Data excerpts:
= = = =

- [[sodium arsenite results in increased abundance of Arsenic] co-treated with [manganese chloride results in increased abundance of the compound]] results in increased expression of GYS1 mRNA (PMID 39836092)
- [[sodium arsenite results in increased abundance of Arsenic] co-treated with [manganese chloride results in increased abundance of the compound]] results in decreased expression of GZMB mRNA (PMID 39836092)
- [[sodium arsenite results in increased abundance of Arsenic] co-treated with [manganese chloride results in increased abundance of the compound]] results in decreased expression of H1-0 mRNA (PMID 39836092)
- [[sodium arsenite results in increased abundance of Arsenic] co-treated with [manganese chloride results in increased abundance of the compound]] results in decreased expression of H1-6 mRNA (PMID 39836092)
- [[sodium arsenite results in increased abundance of Arsenic] co-treated with [manganese chloride results in increased abundance of the compound]] results in decreased expression of H2AC12 mRNA (PMID 39836092)
- [[sodium arsenite results in increased abundance of Arsenic] co-treated with [manganese chloride results in increased abundance of the compound]] results in decreased expression of H2AC4 mRNA (PMID 39836092)
- [manganese chloride results in increased abundance of the compound] which results in increased expression of H2AJ mRNA (PMID 39836092)
- [[sodium arsenite results in increased abundance of Arsenic] co-treated with [manganese chloride results in increased abundance of the compound]] results in decreased expression of H2BC17 mRNA (PMID 39836092)
- [manganese chloride results in increased abundance of the compound] which results in increased expression of H3-5 mRNA (PMID 39836092)
- [[sodium arsenite results in increased abundance of Arsenic] co-treated with [manganese chloride results in increased abundance of the compound]] results in increased expression of H3-5 mRNA (PMID 39836092)
- [[sodium arsenite results in increased abundance of Arsenic] co-treated with [manganese chloride results in increased abundance of the compound]] results in increased expression of H3C8 mRNA (PMID 39836092)
- [[sodium arsenite results in increased abundance of Arsenic] co-treated with [manganese chloride results in increased abundance of the compound]] results in decreased expression of H4C1 mRNA (PMID 39836092)
- [[sodium arsenite results in increased abundance of Arsenic] co-treated with [manganese chloride results in increased abundance of the compound]] results in decreased expression of H6PD mRNA (PMID 39836092)
- [[sodium arsenite results in increased abundance of Arsenic] co-treated with [manganese chloride results in increased abundance of the compound]] results in increased expression of HAP1 mRNA (PMID 39836092)
- [manganese chloride results in increased abundance of the compound] which results in increased expression of HARS2 mRNA (PMID 39836092)
- [manganese chloride results in increased abundance of the compound] which results in increased expression of HAUS1 mRNA (PMID 39836092)
- [manganese chloride results in increased abundance of the compound] which results in decreased expression of HAX1 mRNA (PMID 39836092)
- [[sodium arsenite results in increased abundance of Arsenic] co-treated with [manganese chloride results in increased abundance of the compound]] results in increased expression of HBEGF mRNA (PMID 39836092)
- [[sodium arsenite results in increased abundance of Arsenic] co-treated with [manganese chloride results in increased abundance of the compound]] results in decreased expression of HBP1 mRNA (PMID 39836092)
- [[sodium arsenite results in increased abundance of Arsenic] co-treated with [manganese chloride results in increased abundance of the compound]] results in increased expression of HCN2 mRNA (PMID 39836092)
- Hesperidin inhibits the reaction [[manganese chloride results in increased abundance of the compound] promotes the reaction [YY1 protein binds to HDAC1 protein]] (PMID 34800614)
- [manganese chloride results in increased abundance of the compound] promotes the reaction [YY1 protein binds to HDAC1 protein] (PMID 34800614)
- [manganese chloride results in increased abundance of the compound] promotes the reaction [YY1 protein binds to HDAC3 protein] (PMID 34800614)
- silmitasertib inhibits the reaction [[manganese chloride results in increased abundance of the compound] promotes the reaction [YY1 protein binds to HDAC3 protein]] (PMID 34800614)
- [manganese chloride results in increased abundance of the compound] which results in decreased expression of HDAC6 mRNA (PMID 39836092)
- [[sodium arsenite results in increased abundance of Arsenic] co-treated with [manganese chloride results in increased abundance of the compound]] results in decreased expression of HDAC6 mRNA (PMID 39836092)
- [manganese chloride results in increased abundance of the compound] which results in decreased expression of HEATR5B mRNA (PMID 39836092)
- [[sodium arsenite results in increased abundance of Arsenic] co-treated with [manganese chloride results in increased abundance of the compound]] results in decreased expression of HEATR6 mRNA (PMID 39836092)
- [[sodium arsenite results in increased abundance of Arsenic] co-treated with [manganese chloride results in increased abundance of the compound]] results in decreased expression of HECW2 mRNA (PMID 39836092)
- [[sodium arsenite results in increased abundance of Arsenic] co-treated with [manganese chloride results in increased abundance of the compound]] results in decreased expression of HEG1 mRNA (PMID 39836092)
- [[sodium arsenite results in increased abundance of Arsenic] co-treated with [manganese chloride results in increased abundance of the compound]] results in decreased expression of HELLS mRNA (PMID 39836092)
- [manganese chloride results in increased abundance of the compound] which results in decreased expression of HEMK1 mRNA (PMID 39836092)
- [manganese chloride results in increased abundance of the compound] which results in decreased expression of HERC2 mRNA (PMID 39836092)
- [[sodium arsenite results in increased abundance of Arsenic] co-treated with [manganese chloride results in increased abundance of the compound]] results in decreased expression of HERC2 mRNA (PMID 39836092)
- [[sodium arsenite results in increased abundance of Arsenic] co-treated with [manganese chloride results in increased abundance of the compound]] results in increased expression of HERC3 mRNA (PMID 39836092)
- [[sodium arsenite results in increased abundance of Arsenic] co-treated with [manganese chloride results in increased abundance of the compound]] results in decreased expression of HES1 mRNA (PMID 39836092)
- [manganese chloride results in increased abundance of the compound] which results in decreased expression of HEXA mRNA (PMID 39836092)
- [[sodium arsenite results in increased abundance of Arsenic] co-treated with [manganese chloride results in increased abundance of the compound]] results in decreased expression of HEXA mRNA (PMID 39836092)
- [[sodium arsenite results in increased abundance of Arsenic] co-treated with [manganese chloride results in increased abundance of the compound]] results in decreased expression of HEXIM1 mRNA (PMID 39836092)
- [[sodium arsenite results in increased abundance of Arsenic] co-treated with [manganese chloride results in increased abundance of the compound]] results in decreased expression of HGSNAT mRNA (PMID 39836092)
- [[sodium arsenite results in increased abundance of Arsenic] co-treated with [manganese chloride results in increased abundance of the compound]] results in increased expression of HHEX mRNA (PMID 39836092)
- [[sodium arsenite results in increased abundance of Arsenic] co-treated with [manganese chloride results in increased abundance of the compound]] results in decreased expression of HHIP mRNA (PMID 39836092)
- [[sodium arsenite results in increased abundance of Arsenic] co-treated with [manganese chloride results in increased abundance of the compound]] results in decreased expression of HIBADH mRNA (PMID 39836092)
- the compound results in increased expression of and results in increased activity of HIF1A protein (PMID 16386771)
- [[sodium arsenite results in increased abundance of Arsenic] co-treated with [manganese chloride results in increased abundance of the compound]] results in decreased expression of HIP1 mRNA (PMID 39836092)
- [[sodium arsenite results in increased abundance of Arsenic] co-treated with [manganese chloride results in increased abundance of the compound]] results in decreased expression of HIPK1 mRNA (PMID 39836092)
- [manganese chloride results in increased abundance of the compound] which results in decreased expression of HIPK2 mRNA (PMID 39836092)
- [[sodium arsenite results in increased abundance of Arsenic] co-treated with [manganese chloride results in increased abundance of the compound]] results in decreased expression of HIVEP1 mRNA (PMID 39836092)
- [manganese chloride results in increased abundance of the compound] which results in decreased expression of HIVEP2 mRNA (PMID 39836092)
- [[sodium arsenite results in increased abundance of Arsenic] co-treated with [manganese chloride results in increased abundance of the compound]] results in increased expression of HK2 mRNA (PMID 39836092)
- [[sodium arsenite results in increased abundance of Arsenic] co-treated with [manganese chloride results in increased abundance of the compound]] results in decreased expression of HLTF mRNA (PMID 39836092)
- [[sodium arsenite results in increased abundance of Arsenic] co-treated with [manganese chloride results in increased abundance of the compound]] results in decreased expression of HMCES mRNA (PMID 39836092)
- [[sodium arsenite results in increased abundance of Arsenic] co-treated with [manganese chloride results in increased abundance of the compound]] results in decreased expression of HMGB2 mRNA (PMID 39836092)
- [[sodium arsenite results in increased abundance of Arsenic] co-treated with [manganese chloride results in increased abundance of the compound]] results in decreased expression of HMGCR mRNA (PMID 39836092)
- [[sodium arsenite results in increased abundance of Arsenic] co-treated with [manganese chloride results in increased abundance of the compound]] results in decreased expression of HMGCS1 mRNA (PMID 39836092)
- [manganese chloride results in increased abundance of the compound] which results in decreased expression of HMGXB3 mRNA (PMID 39836092)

= = = =

The task:
In the records, which lines use the word "inhibits"? Report them.

Task output:
- Hesperidin inhibits the reaction [[manganese chloride results in increased abundance of the compound] promotes the reaction [YY1 protein binds to HDAC1 protein]] (PMID 34800614)
- silmitasertib inhibits the reaction [[manganese chloride results in increased abundance of the compound] promotes the reaction [YY1 protein binds to HDAC3 protein]] (PMID 34800614)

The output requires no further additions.